Your output should be the lines of the entries below, exactly, from the first one through the line that holds "Column: mmc10.xlsx-Sheet1-Unnamed_3".
........
Paper: PMC9903835
Gene lists read by software from the paper's tables and supplementary files (Rummagene). Names were converted to human gene symbols, whatever the organism studied; row order is not kept.

Column: mmc10.xlsx-Sheet1-Unnamed_3
Caption: and at 52 signals a credible set variant overlapped a cytokine-responsive beta cell cCRE (**Table S9**)  Table S9. T1D risk variants in cytokine-responsive beta cell cCREs, related to Figure 6
Genes (43): ACOXL, ADCY3, AGO2, BACH2, BAD, BATF3, BCL11A, CAMK4, CCR5, CCR7, CDKN1C, COLEC10, CTRB2, CYP27B1, DEXI, DLK1, FLI1, GLIS3, GSDMB, HORMAD2, IFIH1, IL10, IL2, IL27, IL2RA, INS, IRF1, ITGB7, LMO7, MAPT, NEURL4, NOTCH2, NRP1, PRKD2, PTPN2, RAD51B, RASGRP1, SH2B3, TAGAP, TOX, TYK2, UBE2G1, ZFP36L1

Column: mmc9.xlsx-Sheet_1-Unnamed_1
Caption: TF binding by calculating a preferential binding score (PBS) score between alleles (Figure 5B, **Table S8**)  Table S8. SNP-SELEX variants with preferential TF binding, related to Figure 5
Genes (481): ALX1, ALX3, ARNT2, ARX, ASCL1, ASCL2, ATF2, ATF3, ATF4, ATF6, ATF6B, ATOH1, ATOH7, BACH2, BARHL1, BARHL2, BARX2, BATF, BATF3, BBX, BCL6, BCL6B, BHLHA15, BHLHE22, BHLHE23, BHLHE40, BMAL2, BSX, CDX1, CDX4, CEBPB, CEBPE, CEBPG, CLOCK, CPSF4, CREB1, CREB3, CREB3L1, CREB5, CREM, CRX, CTCF, CUX1, CUX2, DBP, DBX2, DEAF1, DLX1, DLX2, DLX3, DLX4, DLX5, DLX6, DMBX1, DMRT3, DMRTA1, DRGX, DUXA, E2F4, E2F7, EBF2, EGR1, EGR2, EGR3, EGR4, ELF1, ELF2, ELF3, ELF4, ELF5, ELK1, ELK3, ELK4, EMX1, EN1, EN2, EOMES, ERG, ESRRA, ESRRB, ESRRG, ESX1, ETS1, ETS2, ETV1, ETV2, ETV4, ETV5, ETV7, EVX1, EVX2, FERD3L, FEV, FIGLA, FLI1, FOS, FOSB, FOSL1, FOXA1, FOXA2, FOXA3, FOXB1, FOXC2, FOXD2, FOXD3, FOXD4L5, FOXE1, FOXI1, FOXI2, FOXJ2, FOXK1, FOXK2, FOXL2, FOXM1, FOXO1, FOXO3, FOXO4, FOXO6, FOXP2, FOXP3, FOXQ1, FOXR2, GATA2, GATA3, GATA4, GATA5, GATA6, GBX2, GCM1, GCM2, GFI1, GFI1B, GLI2, GLI3, GLIS1, GLIS3, GMEB1, GRHL1, GSC, GSC2, GSX1, GSX2, HES2, HES6, HESX1, HEY1, HEY2, HIC1, HLF, HMBOX1, HMX1, HMX2, HMX3, HNF1A, HNF1B, HOXA10, HOXA11, HOXA13, HOXA2, HOXA4, HOXA5, HOXA6, HOXA7, HOXA9, HOXB13, HOXB4, HOXB5, HOXB7, HOXB9, HOXC10, HOXC11, HOXC4, HOXC8, HOXC9, HOXD1, HOXD10, HOXD12, HOXD13, HOXD3, HOXD4, HOXD9, HSF1, HSF2, HSF4, HSF5, HSFY1, HSFY2, INSM1, IRF2, IRF3, IRF4, IRF5, IRF6, IRF7, IRF8, IRF9, IRX5, ISL1, ISX, JDP2, JUN, JUNB, JUND, KLF10, KLF11, KLF12, KLF13, KLF14, KLF15, KLF16, KLF2, KLF3, KLF4, LEF1, LHX1, LHX4, LHX5, LHX8, LHX9, LIN28B, LINGO4, LMX1A, LMX1B, MAF, MAFA, MAFB, MAFF, MAFG, MAX, MBNL2, MEF2B, MEF2C, MEIS2, MEOX1, MEOX2, MIXL1, MLX, MNX1, MSC, MSX1, MSX2, MTF1, MYBL1, MYBL2, MYCN, MYF6, MYOD1, MYOG, NANOG, NCOA3, NEUROD1, NEUROG1, NEUROG2, NFAT5, NFATC1, NFATC2, NFATC3, NFATC4, NFE2, NFIB, NFIC, NFIX, NFKB2, NHLH1, NHLH2, NKX2-3, NKX2-4, NKX2-5, NKX2-8, NKX6-1, NKX6-2, NPAS2, NR1D1, NR1D2, NR1I2, NR1I3, NR2C1, NR2E1, NR2F1, NR2F6, NR3C1, NR3C2, NR4A1, NR4A2, NR4A3, NR5A1, NR5A2, NR6A1, NRL, OLIG2, OLIG3, ONECUT1, ONECUT2, ONECUT3, OSR2, OTX1, OTX2, OVOL1, OVOL2, PAX1, PAX2, PAX5, PAX6, PAX7, PAX8, PAX9, PBX1, PBX2, PDX1, PHOX2A, PHOX2B, PITX1, PITX2, PITX3, PKNOX1, PKNOX2, POU1F1, POU2F2, POU2F3, POU3F2, POU3F4, POU4F1, POU4F2, POU4F3, POU5F1, POU6F1, PPARG, PRDM1, PROP1, PROX1, PROX2, PTF1A, RARA, RARB, RARG, RAX, RBPJ, RFX1, RFX2, RFX3, RFX4, RFX5, RFX6, RFX7, RHOXF1, RHOXF2, RORA, RORB, RUNX3, RXRA, RXRB, RXRG, SCRT1, SCRT2, SHOX, SIM1, SIX1, SIX2, SIX4, SIX6, SKOR2, SMAD5, SNAI1, SNAI2, SOHLH2, SOX10, SOX11, SOX12, SOX14, SOX15, SOX18, SOX2, SOX3, SOX30, SOX4, SOX7, SOX8, SOX9, SP3, SP8, SP9, SPIB, SREBF1, SREBF2, SRF, TBX2, TBX20, TBX21, TBX3, TCF12, TCF15, TCF21, TCF4, TCF7, TCF7L2, TEAD1, TEAD2, TF, TFAP2A, TFAP2B, TFAP2C, TFAP2E, TFAP4, TFCP2, TFCP2L1, TFE3, TFEB, TFEC, TGIF2, TGIF2LX, TGIF2LY, THRB, TLX2, TLX3, TP63, UBP1, USF1, USF2, USF3, VAX1, VAX2, VENTX, VSX1, VSX2, XBP1, XPA, YBX1, YY1, YY2, ZBTB12, ZBTB18, ZBTB2, ZBTB20, ZBTB26, ZBTB33, ZBTB34, ZBTB37, ZBTB43, ZBTB46, ZBTB7A, ZBTB7B, ZFP41, ZFP42, ZGLP1, ZIC1, ZIC3, ZIC4, ZNF138, ZNF140, ZNF143, ZNF174, ZNF282, ZNF32, ZNF396, ZNF410, ZNF436, ZNF444, ZNF501, ZNF524, ZNF57, ZNF580, ZNF581, ZNF597, ZNF660, ZNF684, ZNF704, ZNF713, ZNF740, ZNF75A, ZNF77, ZNF771, ZNF784, ZNF787, ZNF821, ZSCAN1, ZSCAN16, ZSCAN23, ZSCAN29, ZSCAN31, ZSCAN4, ZSCAN9

Column: mmc8.xlsx-Motif_summary_csv-Unnamed_1
Caption: across four binding cycles, where the entire experiment was performed in duplicate (Figure 5A; **Table S7**)  Table S7. TFs tested in SNP-SELEX assay and motif enrichment, related to Figure 5
Genes (520): ALX1, ALX3, ARGFX, ARNT2, ARX, ASCL1, ASCL2, ATF2, ATF3, ATF4, ATF6, ATF6B, ATOH1, ATOH7, BACH2, BARHL1, BARHL2, BARX2, BATF, BATF3, BBX, BCL11B, BCL6, BCL6B, BHLHA15, BHLHE22, BHLHE23, BHLHE40, BMAL2, BSX, CDC5L, CDX1, CDX4, CEBPB, CEBPE, CEBPG, CERS6, CLOCK, CPSF4, CREB1, CREB3, CREB3L1, CREB3L4, CREB5, CREM, CRX, CTCF, CUX1, CUX2, DBP, DBX2, DEAF1, DLX1, DLX2, DLX3, DLX4, DLX5, DLX6, DMBX1, DMRT1, DMRT3, DMRTA1, DMRTC2, DRGX, DUXA, E2F1, E2F4, E2F7, E2F8, EBF2, EGR1, EGR2, EGR3, EGR4, ELF1, ELF2, ELF3, ELF4, ELF5, ELK1, ELK3, ELK4, EMX1, EN1, EN2, EOMES, ERG, ESR1, ESR2, ESRRA, ESRRB, ESRRG, ESX1, ETS1, ETS2, ETV1, ETV2, ETV4, ETV5, ETV7, EVX1, EVX2, FERD3L, FEV, FIGLA, FLI1, FOS, FOSB, FOSL1, FOXA1, FOXA2, FOXA3, FOXB1, FOXC2, FOXD2, FOXD3, FOXD4L5, FOXE1, FOXI1, FOXI2, FOXJ2, FOXK1, FOXK2, FOXL2, FOXM1, FOXO1, FOXO3, FOXO4, FOXO6, FOXP2, FOXP3, FOXQ1, FOXR2, GATA2, GATA3, GATA4, GATA5, GATA6, GBX2, GCM1, GCM2, GFI1, GFI1B, GLI2, GLI3, GLIS1, GLIS3, GMEB1, GMEB2, GRHL1, GSC, GSC2, GSX1, GSX2, HELT, HES2, HES5, HES6, HESX1, HEY1, HEY2, HHEX, HIC1, HLF, HMBOX1, HMX1, HMX2, HMX3, HNF1A, HNF1B, HOXA1, HOXA10, HOXA11, HOXA13, HOXA2, HOXA4, HOXA5, HOXA6, HOXA7, HOXA9, HOXB13, HOXB4, HOXB5, HOXB7, HOXB9, HOXC10, HOXC11, HOXC4, HOXC8, HOXC9, HOXD1, HOXD10, HOXD12, HOXD13, HOXD3, HOXD4, HOXD9, HSF1, HSF2, HSF4, HSF5, HSFY1, HSFY2, INSM1, IRF2, IRF3, IRF4, IRF5, IRF6, IRF7, IRF8, IRF9, IRX1, IRX5, ISL1, ISX, JDP2, JUN, JUNB, JUND, KLF10, KLF11, KLF12, KLF13, KLF14, KLF15, KLF16, KLF2, KLF3, KLF4, LBX2, LEF1, LHX1, LHX4, LHX5, LHX6, LHX8, LHX9, LIN28B, LINGO4, LMX1A, LMX1B, MAF, MAFA, MAFB, MAFF, MAFG, MAX, MBNL2, MEF2B, MEF2C, MEIS2, MEIS3, MEOX1, MEOX2, MESP2, MGA, MIXL1, MLX, MNX1, MSC, MSX1, MSX2, MTF1, MYBL1, MYBL2, MYCN, MYF6, MYOD1, MYOG, NANOG, NCOA3, NEUROD1, NEUROD2, NEUROG1, NEUROG2, NFAT5, NFATC1, NFATC2, NFATC3, NFATC4, NFE2, NFIB, NFIC, NFIX, NFKB2, NHLH1, NHLH2, NKX2-3, NKX2-4, NKX2-5, NKX2-8, NKX6-1, NKX6-2, NPAS1, NPAS2, NPAS4, NR1D1, NR1D2, NR1I2, NR1I3, NR2C1, NR2E1, NR2F1, NR2F6, NR3C1, NR3C2, NR4A1, NR4A2, NR4A3, NR5A1, NR5A2, NR6A1, NRL, OLIG1, OLIG2, OLIG3, ONECUT1, ONECUT2, ONECUT3, OSR1, OSR2, OTX1, OTX2, OVOL1, OVOL2, PAX1, PAX2, PAX5, PAX6, PAX7, PAX8, PAX9, PBX1, PBX2, PDX1, PHOX2A, PHOX2B, PITX1, PITX2, PITX3, PKNOX1, PKNOX2, POU1F1, POU2F2, POU2F3, POU3F2, POU3F4, POU4F1, POU4F2, POU4F3, POU5F1, POU6F1, PPARD, PPARG, PRDM1, PRDM4, PROP1, PROX1, PROX2, PRRX1, PRRX2, PTF1A, RARA, RARB, RARG, RAX, RBPJ, RFX1, RFX2, RFX3, RFX4, RFX5, RFX6, RFX7, RHOXF1, RHOXF2, RORA, RORB, RUNX2, RUNX3, RXRA, RXRB, RXRG, SCRT1, SCRT2, SCX, SHOX, SIM1, SIX1, SIX2, SIX4, SIX6, SKOR2, SMAD5, SNAI1, SNAI2, SNAI3, SOHLH2, SOX10, SOX11, SOX12, SOX14, SOX15, SOX18, SOX2, SOX3, SOX30, SOX4, SOX7, SOX8, SOX9, SP3, SP8, SP9, SPDEF, SPIB, SREBF1, SREBF2, SRF, TBX2, TBX20, TBX21, TBX3, TBX4, TCF12, TCF15, TCF21, TCF23, TCF4, TCF7, TCF7L2, TEAD1, TEAD2, TFAP2A, TFAP2B, TFAP2C, TFAP2E, TFAP4, TFCP2, TFCP2L1, TFE3, TFEB, TFEC, TGIF2, TGIF2LX, TGIF2LY, THRB, TLX2, TLX3, TP63, TP73, UBP1, USF1, USF2, USF3, VAX1, VAX2, VENTX, VSX1, VSX2, XBP1, XPA, YBX1, YY1, YY2, ZBED1, ZBTB12, ZBTB14, ZBTB18, ZBTB2, ZBTB20, ZBTB26, ZBTB33, ZBTB34, ZBTB37, ZBTB43, ZBTB46, ZBTB7A, ZBTB7B, ZFP41, ZFP42, ZGLP1, ZIC1, ZIC3, ZIC4, ZNF138, ZNF140, ZNF143, ZNF174, ZNF282, ZNF32, ZNF396, ZNF410, ZNF436, ZNF444, ZNF501, ZNF524, ZNF57, ZNF580, ZNF581, ZNF597, ZNF660, ZNF684, ZNF704, ZNF713, ZNF740, ZNF75A, ZNF77, ZNF771, ZNF784, ZNF787, ZNF821, ZSCAN1, ZSCAN16, ZSCAN23, ZSCAN29, ZSCAN31, ZSCAN4, ZSCAN9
........
## SOLUTION TO THIS PROBLEM
Paper: PMC9903835
Gene lists read by software from the paper's tables and supplementary files (Rummagene). Names were converted to human gene symbols, whatever the organism studied; row order is not kept.

Column: mmc10.xlsx-Sheet1-Unnamed_3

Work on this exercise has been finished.